++++ Data records

One subsystem of Results_151006_Anaerobic_0.25_iMM904_NADcorrected_1127_FTHFLm_Rintala_Anaerobic (tlawrence3/Tasmanian-Devil), a genome-scale metabolic model of Saccharomyces cerevisiae S288C: 9 reactions and 11 genes.
The model file names no subsystems; reactions are grouped by the subsystem or pathway that their identifiers have in BiGG, VMH, KEGG or MetaCyc.

1. Imidazole-glycerol-3-phosphate synthase, EC 2.4.2.-, 4.1.3.-, 4.3.2.
   L_Glutamine + 5 5 phospho 1 deoxyribulos 1 ylamino methylideneamino 1 5 phosphoribosyl imidazole 4 carboxamide => 5 Amino 1 5 Phospho D ribosyl imidazole 4 carboxamide + D erythro 1 Imidazol 4 yl glycerol 3 phosphate + L_Glutamate + H  (cytosol)
   Genes: HIS7 [YBR248C]

2. Imidazoleglycerol-phosphate dehydratase, EC 4.2.1.19
   D erythro 1 Imidazol 4 yl glycerol 3 phosphate => H2O + 3 Imidazol 4 yl 2 oxopropyl phosphate  (cytosol)
   Genes: HIS3 [YOR202W]

3. Histidinol-phosphate transaminase, EC 2.6.1.9
   L_Glutamate + 3 Imidazol 4 yl 2 oxopropyl phosphate => 2_Oxoglutarate + L Histidinol phosphate  (cytosol)
   Genes: HIS5 [YIL116W]

4. Histidinol-phosphatase, EC 3.1.3.15
   H2O + L Histidinol phosphate => L_Histidinol + Phosphate  (cytosol)
   Genes: HIS2 [YFR025C]

5. Histidinol dehydrogenase, EC 1.1.1.23
   H2O + L_Histidinol + 2 Nicotinamide adenine dinucleotide => 3 H + L_Histidine + 2 Nicotinamide adenine dinucleotide reduced  (cytosol)
   Genes: HIS4 [YCL030C]

6. Phosphoribosylpyrophosphate synthetase, EC 2.7.6.1
   ATP + alpha D Ribose 5 phosphate <=> AMP + H + 5 Phospho alpha D ribose 1 diphosphate  (cytosol)
   Genes: PRS2 [YER099C] or PRS5 [YOL061W] or PRS4 [YBL068W] or PRS3 [YHL011C] or PRS1 [YKL181W]

7. ATP phosphoribosyltransferase, EC 2.4.2.17
   ATP + 5 Phospho alpha D ribose 1 diphosphate => Diphosphate + 1 5 Phosphoribosyl ATP  (cytosol)
   Genes: HIS1 [YER055C]

8. Phosphoribosyl-ATP pyrophosphatase, EC 3.6.1.31
   H2O + 1 5 Phosphoribosyl ATP => H + Diphosphate + 1 5 Phosphoribosyl AMP  (cytosol)
   Genes: HIS4 [YCL030C]

9. Phosphoribosyl-AMP cyclohydrolase, EC 3.5.4.19
   H2O + 1 5 Phosphoribosyl AMP => 1 5 Phosphoribosyl 5 5 phosphoribosylamino methylideneaminoimidazole 4 carboxamide  (cytosol)
   Genes: HIS4 [YCL030C]

Genes: HIS1, HIS4, HIS2, HIS5, HIS7, HIS3, PRS2, PRS5, PRS4, PRS3, PRS1

Subsystem: Histidine metabolism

++++++++

• **Your task**
The output should restate the data exactly, with no line missing.

• **Result below**
One subsystem of Results_151006_Anaerobic_0.25_iMM904_NADcorrected_1127_FTHFLm_Rintala_Anaerobic (tlawrence3/Tasmanian-Devil), a genome-scale metabolic model of Saccharomyces cerevisiae S288C: 9 reactions and 11 genes.
The model file names no subsystems; reactions are grouped by the subsystem or pathway that their identifiers have in BiGG, VMH, KEGG or MetaCyc.

1. Imidazole-glycerol-3-phosphate synthase, EC 2.4.2.-, 4.1.3.-, 4.3.2.
   L_Glutamine + 5 5 phospho 1 deoxyribulos 1 ylamino methylideneamino 1 5 phosphoribosyl imidazole 4 carboxamide => 5 Amino 1 5 Phospho D ribosyl imidazole 4 carboxamide + D erythro 1 Imidazol 4 yl glycerol 3 phosphate + L_Glutamate + H  (cytosol)
   Genes: HIS7 [YBR248C]

2. Imidazoleglycerol-phosphate dehydratase, EC 4.2.1.19
   D erythro 1 Imidazol 4 yl glycerol 3 phosphate => H2O + 3 Imidazol 4 yl 2 oxopropyl phosphate  (cytosol)
   Genes: HIS3 [YOR202W]

3. Histidinol-phosphate transaminase, EC 2.6.1.9
   L_Glutamate + 3 Imidazol 4 yl 2 oxopropyl phosphate => 2_Oxoglutarate + L Histidinol phosphate  (cytosol)
   Genes: HIS5 [YIL116W]

4. Histidinol-phosphatase, EC 3.1.3.15
   H2O + L Histidinol phosphate => L_Histidinol + Phosphate  (cytosol)
   Genes: HIS2 [YFR025C]

5. Histidinol dehydrogenase, EC 1.1.1.23
   H2O + L_Histidinol + 2 Nicotinamide adenine dinucleotide => 3 H + L_Histidine + 2 Nicotinamide adenine dinucleotide reduced  (cytosol)
   Genes: HIS4 [YCL030C]

6. Phosphoribosylpyrophosphate synthetase, EC 2.7.6.1
   ATP + alpha D Ribose 5 phosphate <=> AMP + H + 5 Phospho alpha D ribose 1 diphosphate  (cytosol)
   Genes: PRS2 [YER099C] or PRS5 [YOL061W] or PRS4 [YBL068W] or PRS3 [YHL011C] or PRS1 [YKL181W]

7. ATP phosphoribosyltransferase, EC 2.4.2.17
   ATP + 5 Phospho alpha D ribose 1 diphosphate => Diphosphate + 1 5 Phosphoribosyl ATP  (cytosol)
   Genes: HIS1 [YER055C]

8. Phosphoribosyl-ATP pyrophosphatase, EC 3.6.1.31
   H2O + 1 5 Phosphoribosyl ATP => H + Diphosphate + 1 5 Phosphoribosyl AMP  (cytosol)
   Genes: HIS4 [YCL030C]

9. Phosphoribosyl-AMP cyclohydrolase, EC 3.5.4.19
   H2O + 1 5 Phosphoribosyl AMP => 1 5 Phosphoribosyl 5 5 phosphoribosylamino methylideneaminoimidazole 4 carboxamide  (cytosol)
   Genes: HIS4 [YCL030C]

Genes: HIS1, HIS4, HIS2, HIS5, HIS7, HIS3, PRS2, PRS5, PRS4, PRS3, PRS1

Subsystem: Histidine metabolism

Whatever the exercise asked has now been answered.